> [WORK REQUEST]
Lines in the entries below where the word "NFKBIA" shows up should each be copied.

> [DATA TO PROCESS]

Paper: PMC4160888
Gene lists read by software from the paper's tables and supplementary files (Rummagene). Names were converted to human gene symbols, whatever the organism studied; row order is not kept.

Column: nihms610869.nxml--Gene_abbreviation
Caption: review if they analyzed genes involved in the pharmacokinetics of statins (Figure 1 [17]; **Table 1**)  Candidate genes involved in statin pharmacokinetics considered for this reviewABCB1ABCB11ABCC2ABCG2CYP2C8CYP2C9CYP2C19CYP2D6CYP3A4CYP3A5SLC15A1SLC22A6SLC22A8SLCO1A2SLCO1B1SLCO1B3SLCO2B1UGT1A1UGT1A3UGT2B7
Genes (20): SLC22A8, CYP2C19, CYP2C9, SLC15A1, UGT2B7, UGT1A1, SLCO1B3, ABCG2, CYP2D6, SLC22A6, ABCB1, ABCC2, SLCO2B1, SLCO1A2, CYP3A4, UGT1A3, SLCO1B1, CYP2C8, CYP3A5, ABCB11
Paper: PMC4029064
Gene lists read by software from the paper's tables and supplementary files (Rummagene). Names were converted to human gene symbols, whatever the organism studied; row order is not kept.

Column: v1.xml-Table_1-Tissue_Kallikrein
Genes (14): KLK1, KLK10, KLK11, KLK12, KLK13, KLK14, KLK2, KLK3, KLK4, KLK5, KLK6, KLK7, KLK8, KLK9
Paper: PMC10662437
Gene lists read by software from the paper's tables and supplementary files (Rummagene). Names were converted to human gene symbols, whatever the organism studied; row order is not kept.

Column: 42003_2023_5548_MOESM3_ESM.csv--Gene
Caption: between three female IPD patients and three age-gender matched control NESC lines (Supplementary Fig. **1**)  Supplementary data 1
Genes (487): AARD, AARSD1, ABCA3, ABCA7, ABCC2, ABCC8, ABHD12B, ACOT9, ADAM15, ADAMTS5, AGAP2, AGAP4, AGAP6, AGAP9, AGER, AGTR1, AHR, AK2, AKAP17A, AKR1C2, ALCAM, ALOX12, ANK2, ANKRD13B, ANKRD61, ANO8, APC, APLNR, AQP1, ARFGAP1, ARMC12, ART3, ASPSCR1, ASS1, ATP6V1A, B3GNT7, BAG2, BCAN, BCLAF3, BEND4, BHLHE22, BNC2, BRAT1, BTN3A3, C11orf96, C17orf67, C6orf141, CA12, CABYR, CACNA1E, CACNG6, CAMK2A, CARNS1, CC2D1A, CCDC160, CCDC200, CCDC40, CCDC57, CD247, CDCA3, CDK10, CDK5RAP3, CELSR3, CER1, CERKL, CGNL1, CHD5, CHRM3, CHRNA3, CHRNB4, CHST6, CHTF18, CIAO3, CKLF, CLDN1, CLIC4, CNKSR2, CNTNAP2, CNTROB, COL11A1, COL14A1, COL2A1, COL8A1, COPS2, CPEB1, CPEB4, CPT1C, CRISPLD2, CRLF1, CSRP1, CTSC, CTXN3, CYBA, CYBC1, CYP2J2, CYP4V2, CYRIA, DAZAP1, DBF4B, DBNDD2, DBX1, DDX11, DDX51, DECR1, DECR2, DGKA, DGKE, DHPS, DLEU7, DNAH17, DNM1, DOT1L, DPH1, DUS1L, DYSF, EDNRA, EGFL8, EGLN2, EIF1AX, EIF3C, EIF3CL, EIF4A1, ELAVL2, ELK4, ELMOD3, EMILIN2, EML3, ENKUR, ENOX2, EPCIP, ERAP2, ERBB3, ERC1, EXO5, EXPH5, F2RL2, FAM111B, FAM181B, FAM193B, FASTK, FBN1, FBRSL1, FBXL6, FBXO15, FBXO43, FGF13, FKBP11, FOXC1, FOXN4, FOXO1, FPGT, FRMD5, FRY, FZD4, GABRA5, GABRG2, GAD2, GALNT18, GALNT3, GAP43, GDI2, GFOD1, GGT7, GLMP, GLRA2, GNAI3, GNAO1, GPR12, GPRASP1, GRIA4, GRID1, GRIK2, GRIP2, GSDMB, GTF2E1, GUCY1A2, H4C8, HCN2, HCN3, HDAC7, HEXD, HFE, HHIP, HIVEP3, HLA-A, HLX, HMCN1, HOOK2, HPRT1, HRH3, HSD17B12, HSDL2, HTATSF1, HTR3A, IFI16, IL1RAP, ILDR2, INCA1, IRX2, ISL1, ITGA4, ITPR3, JUP, KAT2A, KCNAB3, KCNIP3, KCNQ4, KIAA0825, KIF26B, KLF4, KLHL13, KLHL17, KPNA3, LAMA2, LAT, LAT2, LDHA, LGALS3BP, LHFPL2, LIMS2, LOX, LPAR2, LRAT, LRCOL1, LRP4, LRRC45, LY6G5C, MAFG, MAN2C1, MAP6, MAPK11, MAPK13, MASP1, MDM4, MERTK, MEST, METRNL, METTL26, MGAT5B, MID1, MINK1, MMP17, MNX1, MOSPD1, MOV10, MPPED1, MRPL38, MSN, MT2A, MXD3, MYCL, MYO19, MYO1E, MZF1, NDUFAF8, NEGR1, NEK10, NEK7, NFATC2, NFATC4, NKX6-2, NME4, NMRK1, NMU, NPAS3, NPDC1, NPIPA1, NPIPA7, NPIPB11, NPIPB3, NPIPB4, NPIPB5, NR4A2, NSMF, NSUN7, NT5C, NTM, NUDT19, NUFIP2, OAT, OCRL, OGFOD3, OLFML2B, OPCML, OPRK1, OR2H2, OSBPL8, P2RX6, P3H2, PAGR1, PAK2, PALLD, PCDH11X, PCDH19, PCDH20, PCDHB15, PCDHGA11, PCDHGC3, PCSK4, PDGFA, PDIK1L, PFKP, PGP, PHF19, PHF6, PIEZO2, PIF1, PIK3R1, PILRB, PITPNM3, PJA1, PJA2, PLA2G4B, PLAAT3, PLAU, PLAUR, PLCB1, PLD6, PLIN2, PLOD3, PLXDC1, PLXNB3, PMP22, PNKP, POLA1, POU6F2, PPIL4, PPP2R3B, PROCA1, PSMD10, PTGFR, PTGR1, PTPRJ, QTRT1, R3HDM4, RAB38, RAC3, RAD9A, RALGAPA2, RALGPS2, RAP2C, RASGEF1B, RB1, RBM43, RCCD1, RDX, RECQL4, RFLNA, RFNG, RFX4, RGS7BP, RHBDL1, RHEX, RHOF, RHOT2, RHPN1, RNF112, RNF152, RNF207, RNF43, RORB, RP2, RPL36A, RPS21, RPS23, RRM2, RTL9, RUNX2, SCARB1, SCG2, SCN4A, SCN4B, SCRG1, SCYL2, SEC24A, SERHL2, SERPINA5, SETD6, SFI1, SGK2, SGSH, SH3GLB2, SH3KBP1, SHANK2, SIPA1L2, SIRT7, SLC16A14, SLC22A5, SLC25A10, SLC25A28, SLC26A11, SLC26A6, SLC29A2, SLC30A10, SLC37A2, SLC43A3, SLC47A1, SLC75A1, SLCO6A1, SMARCA1, SNX22, SP140L, SPA17, SPARCL1, SRBD1, SREBF1, SRL, ST8SIA3, STAC, STAG2, STMN4, SYCE2, SYN2, SYT17, TACR3, TAFA5, TAS2R5, TAX1BP1, TEDC2, TENT5A, TEPSIN, TERT, TFR2, THOC3, TIMP4, TMBIM1, TMC6, TMEM106A, TMEM253, TMEM74B, TOP3B, TPD52L1, TPM2, TRAF5, TRIM41, TRIM74, TRIP6, TROAP, TSC22D3, TSHZ3, TSLIG3B, TTLL2, TUBB4A, TUBG2, TXLNB, UNC119, USP21, UTP14A, UVSSA, VIM, VWA5B2, WDR90, WRAP73, XKR8, YDJC, YPEL2, YTHDF3, YWHAZ, ZCCHC12, ZDHHC9, ZFP82, ZHX1, ZMYND19, ZNF121, ZNF154, ZNF20, ZNF276, ZNF280C, ZNF300, ZNF331, ZNF354C, ZNF425, ZNF439, ZNF454, ZNF544, ZNF560, ZNF587B, ZNF627, ZNF671, ZNF692, ZNF732, ZNF785, ZNF793, ZNF804A, ZNF805, ZNF90, ZSCAN1
Source: Rummagene, which extracts columns of genes from supplementary tables. Genes are given as human symbols even where the study used another organism, and not in the table's order.

Genes (10): JUN NFKBIA CCR2 CEBPB CCR5 CCL5 CSF1R IL1B PTGS2 CD86
Column: v1.xml-Table_3-Target_name

Genes (32): ADIPOQ NOS2 CEBPB PTGS2 CCR2 ABCA1 NFKBIA HRAS RXRA IL1B HCK JAK3 CD83 MMP2 MME CSF3 PDGFRB FTH1 XDH ACTA2 PRKCH MMP1 JUN CSF1R CD86 TBXAS1 PTPN2 CCL5 CCR5 CXCR1 LYZ MAP3K8
Column: Table1.docx-3-Gene_name

Paper: PMC13538885
Paper: PMC11165576
Source: Rummagene, which extracts columns of genes from supplementary tables. Genes are given as human symbols even where the study used another organism, and not in the table's order.

Column: jo4c00164_si_001.pdf-9-C1
Genes (7): C5, C3, C9, C6, C7, C2, C4A

Column: jo4c00164_si_001.pdf-9-C2
Genes (9): C7, C3, POLR3H, C4A, C9, C6, PLAC8, C12orf57, C5

Column: jo4c00164_si_001.pdf-11-C3
Genes (6): C7, C12orf57, C5, C6, PLAC8, C9

Column: jo4c00164_si_001.pdf-11-C4
Genes (5): C9, C12orf57, C7, C6, C5

Column: jo4c00164_si_001.pdf-11-C5
Genes (6): C12orf57, C4A, C5, C9, POLR3H, C6
Paper: PMC11116588
Gene lists read by software from the paper's tables and supplementary files (Rummagene). Names were converted to human gene symbols, whatever the organism studied; row order is not kept.

Column: fendo-15-1374027.nxml-Table_4-Target
Genes (6): CLEC4A NLRP3 RGS12 TNFAIP3 TP53 UCP2
Gene lists read by software from the paper's tables and supplementary files (Rummagene). Names were converted to human gene symbols, whatever the organism studied; row order is not kept.

Genes (5): TNF IL10 IL2 IL6 IL4
Column: fimmu-14-1125658.nxml--Unnamed_0
Caption: available for further analysis: IL-1β, IL-2, IL-4, IL-6, IL-8, IL-10, IFN-γ and TNFα (see **Table 1**)  Standardized mean differences of cytokine levels in serum upon H. pylori infectioncytokineIL-1βIL-2IL-4IL-6IL-8IL-10IFN-γTNF-a

Paper: PMC10050690
Paper: PMC10751324
Gene lists read by software from the paper's tables and supplementary files (Rummagene). Names were converted to human gene symbols, whatever the organism studied; row order is not kept.

Column: fgene-14-1320185.nxml--Target
Caption: an important role in regulation of paclitaxel resistance (Table 1; Figure 1), cisplatin resistance (**Table 2**)  The role of circRNAs in regulation of cisplatin resistancePDK1FGF9ATP7ASLC7A11NFIBRAB1ACLUPPA1, JNKLIF, STAT3FMNL3, CEBPGGAS7SCA1
Genes (9): ATP7A ATXN1 CLU FGF9 GAS7 NFIB PDK1 RAB1A SLC7A11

> [FINISHED TASK]
Genes (10): JUN NFKBIA CCR2 CEBPB CCR5 CCL5 CSF1R IL1B PTGS2 CD86
Genes (32): ADIPOQ NOS2 CEBPB PTGS2 CCR2 ABCA1 NFKBIA HRAS RXRA IL1B HCK JAK3 CD83 MMP2 MME CSF3 PDGFRB FTH1 XDH ACTA2 PRKCH MMP1 JUN CSF1R CD86 TBXAS1 PTPN2 CCL5 CCR5 CXCR1 LYZ MAP3K8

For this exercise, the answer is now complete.